— YOUR ASSIGNMENT —
Look below for the line holding "H+ + 11-methyl-trans-dodec-2-enoyl-ACP" and the line holding "15-methyl-3-oxo-hexa-decanoyl-ACP:NADP+ oxidoreductase |". Transcribe exactly those lines and all lines between them, nothing more.

:::

rxn05398_c0: 11-methyl-3-hydroxy-dodecanoyl-ACP hydro-lyase | 11-methyl-3-hydroxy-dodecanoyl-ACP -> H2O + 11-methyl-trans-dodec-2-enoyl-ACP | cytosol | 4.2.1.0 | - | -
rxn05442_c0: 11-methyl-trans-dodec-2-enoyl-ACP:NAD+ oxidoreductase (A-specific) | NADH + H+ + 11-methyl-trans-dodec-2-enoyl-ACP -> NAD + 11-methyl-dodecanoyl-ACP | cytosol | 1.3.1.0 | EBS_RS07055 | -
rxn05400_c0: 11-methyl-dodecanoyl-ACP:malonyl-[acyl-carrier-protein] C-acyltransferase (decarboxylating) | Malonyl-acyl-carrierprotein- + 11-methyl-dodecanoyl-ACP -> CO2 + ACP + 13-methyl-3-oxo-tetra-decanoyl-ACP | cytosol | 2.3.1.0 | EBS_RS06235 and EBS_RS06255 | -
rxn05401_c0: 13-methyl-3-oxo-tetra-decanoyl-ACP:NADP+ oxidoreductase | NADPH + H+ + 13-methyl-3-oxo-tetra-decanoyl-ACP <-> NADP + 13-methyl-3-hydroxy-tetra-decanoyl-ACP | cytosol | 1.1.1.0 | EBS_RS06245 | -
rxn05402_c0: 13-methyl-3-hydroxy-tetra-decanoyl-ACP hydro-lyase | 13-methyl-3-hydroxy-tetra-decanoyl-ACP -> H2O + 13-methyl-trans-tetra-dec-2-enoyl-ACP | cytosol | 4.2.1.0 | - | -
rxn05443_c0: 13-methyl-trans-tetra-dec-2-enoyl-ACP:NAD+ oxidoreductase (A-specific) | NADH + H+ + 13-methyl-trans-tetra-dec-2-enoyl-ACP -> NAD + 13-methyl-tetra-decanoyl-ACP | cytosol | 1.3.1.0 | EBS_RS07055 | -
rxn05404_c0: 13-methyl-tetra-decanoyl-ACP:malonyl-[acyl-carrier-protein] C-acyltransferase (decarboxylating) | Malonyl-acyl-carrierprotein- + 13-methyl-tetra-decanoyl-ACP -> CO2 + ACP + 15-methyl-3-oxo-hexa-decanoyl-ACP | cytosol | 2.3.1.0 | EBS_RS06235 and EBS_RS06255 | -
rxn05405_c0: 15-methyl-3-oxo-hexa-decanoyl-ACP:NADP+ oxidoreductase | NADPH + H+ + 15-methyl-3-oxo-hexa-decanoyl-ACP <-> NADP + 15-methyl-3-hydroxy-hexa-decanoyl-ACP | cytosol | 1.1.1.0 | EBS_RS06245 | -
rxn05406_c0: 15-methyl-3-hydroxy-hexa-decanoyl-ACP hydro-lyase | 15-methyl-3-hydroxy-hexa-decanoyl-ACP -> H2O + 15-methyl-trans-hexa-dec-2-enoyl-ACP | cytosol | 4.2.1.0 | - | -
rxn05444_c0: 15-methyl-trans-hexa-dec-2-enoyl-ACP:NAD+ oxidoreductase (A-specific) | NADH + H+ + 15-methyl-trans-hexa-dec-2-enoyl-ACP -> NAD + 15-methyl-hexa-decanoyl-ACP | cytosol | 1.3.1.0 | EBS_RS07055 | -
rxn05410_c0: 4-methyl-3-oxo-pentanoyl-ACP:NADP+ oxidoreductase | NADPH + H+ + 4-methyl-3-oxo-pentanoyl-ACP <-> NADP + 4-methyl-3-hydroxy-pentanoyl-ACP | cytosol | 1.1.1.0 | EBS_RS06245 | -
rxn05360_c0: 4-methyl-3-oxo-hexanoyl-ACP:NADP+ oxidoreductase | NADPH + H+ + 4-methyl-3-oxo-hexanoyl-ACP <-> NADP + 4-methyl-3-hydroxy-hexanoyl-ACP | cytosol | 1.1.1.0 | EBS_RS06245 | -
1496.6003.PATRIC.KEGGprot.bhi (csbl/cdifficile_diet_interactions): Fluorobenzoate degradation
Organism: an organism or community that the file does not name
3 reactions and 3 genes.
The model file names no subsystems; reactions are grouped by the subsystem or pathway that their identifiers have in BiGG, VMH, KEGG or MetaCyc.

reaction | equation | compartment | EC | gene rule | PMID
4-fluoromuconolactone lyase (decyclizing) | 4-Fluoromuconolactone → 3-Fluoro-cis,cis-muconate + H+ | cytosol | 5.5.1.1 | bkw:BkAM31D_16425 | -
5-fluoromuconolactone lactonohydrolase | 5-Fluoromuconolactone + H2O ⇌ F- + 2 H+ + Maleylacetate | cytosol | 3.1.1.45 | pla:Plav_2252 or mgy:MGMSRv2__3679 | -
4-fluoromuconolactone lactonohydrolase | H2O + 4-Fluoromuconolactone ⇌ 2 H+ + F- + Maleylacetate | cytosol | 3.1.1.45 | pla:Plav_2252 or mgy:MGMSRv2__3679 | -
One subsystem of 1871012.0 (lanl/friendlyNets), a genome-scale metabolic model of Mobilibacterium timonense: 4 reactions and 3 genes.
The model file names no subsystems; reactions are grouped by the subsystem or pathway that their identifiers have in BiGG, VMH, KEGG or MetaCyc.

- Formaldehyde + GSH <-> S-(Hydroxymethyl)glutathione in the cytosol. S-(hydroxymethyl)glutathione synthase (EC 4.4.1.22), no gene assigned.
- D-fructose-6-phosphate + ATP -> D-fructose-1,6-bisphosphate + ADP + H+ in the cytosol. ATP:D-fructose-6-phosphate 1-phosphotransferase (EC 2.7.1.11), encoded by MBM6990553.1.
- H2O + D-fructose-1,6-bisphosphate -> Phosphate + D-fructose-6-phosphate in the cytosol. D-Fructose-1,6-bisphosphate 1-phosphohydrolase (EC 3.1.3.11), encoded by MBM6990407.1.
- D-fructose-1,6-bisphosphate <-> Glycerone-phosphate + Glyceraldehyde3-phosphate in the cytosol. D-fructose-1,6-bisphosphate D-glyceraldehyde-3-phosphate-lyase (glycerone-phosphate-forming) (EC 4.1.2.13), encoded by MBM6991641.1.

Subsystem: Methane metabolism
- ADP + GTP => ATP + GDP in the nucleus. MAR07882 (EC 2.7.4.6), encoded by NME1-NME2 or NME1 or NME2. Closed in the default model.
- ADP + UTP <=> ATP + UDP in the mitochondria. MAR07883 (EC 2.7.4.6), encoded by NME1-NME2 or NME3 or NME4 or NME5 or NME7 or AK9 or NME6 or NME1 or NME2.
- ADP + dTTP <=> ATP + dTDP in the mitochondria. MAR07886 (EC 2.7.4.6), encoded by NME1-NME2 or NME3 or NME4 or NME5 or NME7 or AK9 or NME6 or NME1 or NME2.
- ADP + dTTP => ATP + dTDP in the nucleus. MAR07887 (EC 2.7.4.6), encoded by NME1-NME2 or NME1 or NME2. Closed in the default model.
- ADP + dUTP => ATP + dUDP in the nucleus. MAR07889 (EC 2.7.4.6), encoded by NME1-NME2 or NME1 or NME2. Closed in the default model.
- ADP + dCTP <=> ATP + dCDP in the mitochondria. MAR07890 (EC 2.7.4.6), encoded by NME1-NME2 or NME3 or NME4 or NME5 or NME7 or AK9 or NME6 or NME1 or NME2.
- ADP + ITP => ATP + IDP in the nucleus. MAR07893 (EC 2.7.4.6), encoded by NME1-NME2 or NME1 or NME2. Closed in the default model.
- cGMP + H2O => GMP + H+ in the nucleus. MAR08083 (EC 3.1.4.35), encoded by PDE4A or PDE8A or PDE6C or PDE4C or PDE10A or PDE8B or PDE4D or PDE1A or PDE1B or PDE11A or PDE6A or PDE6B or IL18BP or PDE5A or PDE6H or PDE3B or PDE1C or PDE6D or PDE9A or PDE7B or PDE3A or PDE4B or PDE6G or PDE2A or PDE7A. Closed in the default model.
- cGMP + H2O => GMP + H+ in the Golgi apparatus. MAR08085 (EC 3.1.4.17), encoded by PDE4A or PDE8A or PDE6C or PDE4C or PDE10A or PDE8B or PDE4D or PDE1A or PDE1B or PDE11A or PDE6A or PDE6B or IL18BP or PDE5A or PDE6H or PDE3B or PDE1C or PDE6D or PDE9A or PDE7B or PDE3A or PDE4B or PDE6G or PDE2A or PDE7A. Closed in the default model.
- cAMP + H2O => AMP + H+ in the Golgi apparatus. MAR08087 (EC 3.1.4.17), encoded by PDE4A or PDE8A or PDE6C or PDE4C or PDE10A or PDE8B or PDE4D or PDE1A or PDE1B or PDE11A or PDE6A or PDE6B or IL18BP or PDE5A or PDE6H or PDE3B or PDE1C or PDE6D or PDE9A or PDE7B or PDE3A or PDE4B or PDE6G or PDE2A or PDE7A. Closed in the default model.
- ADP-glucose + H2O => AMP + glucose-1-phosphate + 2 H+ in the cytosol. MAR08443 (EC 3.6.1.13), encoded by NUDT5 or ADPRM or NUDT9. Closed in the default model.
- ADP-mannose + H2O => AMP + 2 H+ + mannose-1-phosphate in the cytosol. MAR08444 (EC 3.6.1.13), encoded by NUDT5 or ADPRM or NUDT9. Closed in the default model.
- ATP + cytidine => ADP + CMP + H+ in the mitochondria. MAR08445, encoded by UCK1 or UCK2 or UCKL1.
- cytidine + H2O => NH3 + uridine in the nucleus. MAR08446 (EC 3.5.4.5), encoded by AICDA. Closed in the default model.
- dCDP + GDP => dCMP + GTP in the cytosol. MAR08461 (EC 2.7.4.3), encoded by AK5. Closed in the default model.
- deoxyadenosine + H2O => deoxyinosine + NH3 in the extracellular. MAR08473 (EC 3.5.4.4), encoded by ADA.
- ATP + 2 H2O => AMP + 2 H+ + 2 Pi in the extracellular. MAR08474 (EC 3.6.1.5, 3.6.1.6, 3.6.1.42), encoded by ENTPD2 or ENTPD1 or ENTPD3 or CANT1 or ENTPD5 or ENTPD8 or ENTPD4 or ENTPD6. Closed in the default model.
- ADP + dCMP + H+ <=> ATP + deoxycytidine in the mitochondria. MAR08477, encoded by DCK.
- dADP + dGDP => dATP + dGMP in the mitochondria. MAR08481, no gene assigned. Closed in the default model.
- H+ + NADPH + oxidized thioredoxin => NADP+ + thioredoxin in the mitochondria. MAR08482 (EC 1.8.1.9), encoded by TXNRD2 or TXNRD3 or TXNRD1. Closed in the default model.
- dUTP + H2O => dUMP + H+ + PPi in the nucleus. MAR08483 (EC 3.6.1.23), encoded by DUT.
- H2O + UDP => H+ + Pi + UMP in the Golgi apparatus. MAR08485 (EC 3.6.1.6), encoded by CANT1 or ENTPD4 or ENTPD6.
- adenosine + Pi <=> adenine + ribose-1-phosphate in the cytosol. MAR08486 (EC 2.4.2.1), encoded by PNP.
- H2O + UMP => Pi + uridine in the extracellular. MAR08487 (EC 3.1.3.5), encoded by NT5C3A or NT5E.
- H2O + XTP => H+ + PPi + xanthosine-5-phosphate in the cytosol. MAR08488 (EC 3.6.1.19), encoded by ITPA.
- H2O + ITP => H+ + IMP + PPi in the cytosol. MAR08489 (EC 3.6.1.19), encoded by ITPA.
- ATP + dUMP => ADP + dUDP in the mitochondria. MAR04640 (EC 2.7.4.4, 2.7.4.9), encoded by DTYMK. PMID 13363863, 13363863. Closed in the default model.
One subsystem of NL_bin_6_pep (JianfengLiu1/Biohydrogen_GEMs_iMeta), a genome-scale metabolic model of an organism or community that the file does not name: 1 reaction.
The model file names no subsystems; reactions are grouped by the subsystem or pathway that their identifiers have in BiGG, VMH, KEGG or MetaCyc.

Boundary reactions, cytosol, leaves the system: 4-Hydroxy-benzyl alcohol.

Subsystem: Intracellular demand
6-hydroxymethyl-dihydropterin diphosphate biosynthesis II (Methanocaldococcus) in Falsiroseomonas stagni
Subsystem of 484882.0 (lanl/friendlyNets), a genome-scale metabolic model of Falsiroseomonas stagni. It holds 3 reactions.
The model file names no subsystems; reactions are grouped by the subsystem or pathway that their identifiers have in BiGG, VMH, KEGG or MetaCyc.

reaction | equation | compartment | EC | gene rule | PMID
GTP cyclohydrolase IV | H2O + GTP → PPi + Formate + 2 H+ + (4R)-4-[(S)-(2-amino-4-oxo-3,4,7,8-tetrahydropteridin-6-yl)(hydroxy)methyl]-1,3,2-dioxaphospholan-2-olate 2-oxide | cytosol | 3.5.4.39 | - | -
7,8-dihydroneopterin 2',3'-cyclic phosphate 2'-phosphodiesterase | (4R)-4-[(S)-(2-amino-4-oxo-3,4,7,8-tetrahydropteridin-6-yl)(hydroxy)methyl]-1,3,2-dioxaphospholan-2-olate 2-oxide + H2O → (1S,2R)-1-(2-amino-4-oxo-3,4,7,8-tetrahydropteridin-6-yl)-1,3-dihydroxypropan-2-yl phosphate + H+ | cytosol | - | - | -
RXN-12358 | H2O + (1S,2R)-1-(2-amino-4-oxo-3,4,7,8-tetrahydropteridin-6-yl)-1,3-dihydroxypropan-2-yl phosphate → Phosphate + Dihydroneopterin | cytosol | 3.6.1.- | - | -
Path2Models BMID000000142659: Toluene degradation
Organism: Escherichia coli O83:H1 (strain NRG 857C / AIEC)
3 reactions and 3 genes.
The model assigns no subsystems; reactions are grouped by the KEGG pathway of their KEGG reaction. Arrows are two-way because the pipeline did not curate directions.

1. dienelactone hydrolase (MNXR58015_i), EC 3.1.1.45
   H2O + 3-Chloro-2-methyldienelactone <=> H(+) + 3-chloro-2-methyl-maleylacetate  (intracellular)
   Genes: NRG857_14885 or NRG857_19100

2. dienelactone hydrolase (MNXR10797_i), EC 3.1.1.-, 3.1.1.45
   H2O + 2-chloro-5-methyl-dienelactone <=> H(+) + 2-chloro-5-methyl-maleylacetate  (intracellular)
   Genes: NRG857_14885 or NRG857_19100

3. Toluene,NADPH:oxogen oxidoreductase (3-hydroxylating) (MNXR15357_i), EC 1.14.13.-
   H2O + 3-phenylphenol + NADP(+) <=> H(+) + dioxygen + NADPH + toluene  (intracellular)
   Genes: NRG857_03285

:::

— TASK OUTPUT —
rxn05442_c0: 11-methyl-trans-dodec-2-enoyl-ACP:NAD+ oxidoreductase (A-specific) | NADH + H+ + 11-methyl-trans-dodec-2-enoyl-ACP -> NAD + 11-methyl-dodecanoyl-ACP | cytosol | 1.3.1.0 | EBS_RS07055 | -
rxn05400_c0: 11-methyl-dodecanoyl-ACP:malonyl-[acyl-carrier-protein] C-acyltransferase (decarboxylating) | Malonyl-acyl-carrierprotein- + 11-methyl-dodecanoyl-ACP -> CO2 + ACP + 13-methyl-3-oxo-tetra-decanoyl-ACP | cytosol | 2.3.1.0 | EBS_RS06235 and EBS_RS06255 | -
rxn05401_c0: 13-methyl-3-oxo-tetra-decanoyl-ACP:NADP+ oxidoreductase | NADPH + H+ + 13-methyl-3-oxo-tetra-decanoyl-ACP <-> NADP + 13-methyl-3-hydroxy-tetra-decanoyl-ACP | cytosol | 1.1.1.0 | EBS_RS06245 | -
rxn05402_c0: 13-methyl-3-hydroxy-tetra-decanoyl-ACP hydro-lyase | 13-methyl-3-hydroxy-tetra-decanoyl-ACP -> H2O + 13-methyl-trans-tetra-dec-2-enoyl-ACP | cytosol | 4.2.1.0 | - | -
rxn05443_c0: 13-methyl-trans-tetra-dec-2-enoyl-ACP:NAD+ oxidoreductase (A-specific) | NADH + H+ + 13-methyl-trans-tetra-dec-2-enoyl-ACP -> NAD + 13-methyl-tetra-decanoyl-ACP | cytosol | 1.3.1.0 | EBS_RS07055 | -
rxn05404_c0: 13-methyl-tetra-decanoyl-ACP:malonyl-[acyl-carrier-protein] C-acyltransferase (decarboxylating) | Malonyl-acyl-carrierprotein- + 13-methyl-tetra-decanoyl-ACP -> CO2 + ACP + 15-methyl-3-oxo-hexa-decanoyl-ACP | cytosol | 2.3.1.0 | EBS_RS06235 and EBS_RS06255 | -
rxn05405_c0: 15-methyl-3-oxo-hexa-decanoyl-ACP:NADP+ oxidoreductase | NADPH + H+ + 15-methyl-3-oxo-hexa-decanoyl-ACP <-> NADP + 15-methyl-3-hydroxy-hexa-decanoyl-ACP | cytosol | 1.1.1.0 | EBS_RS06245 | -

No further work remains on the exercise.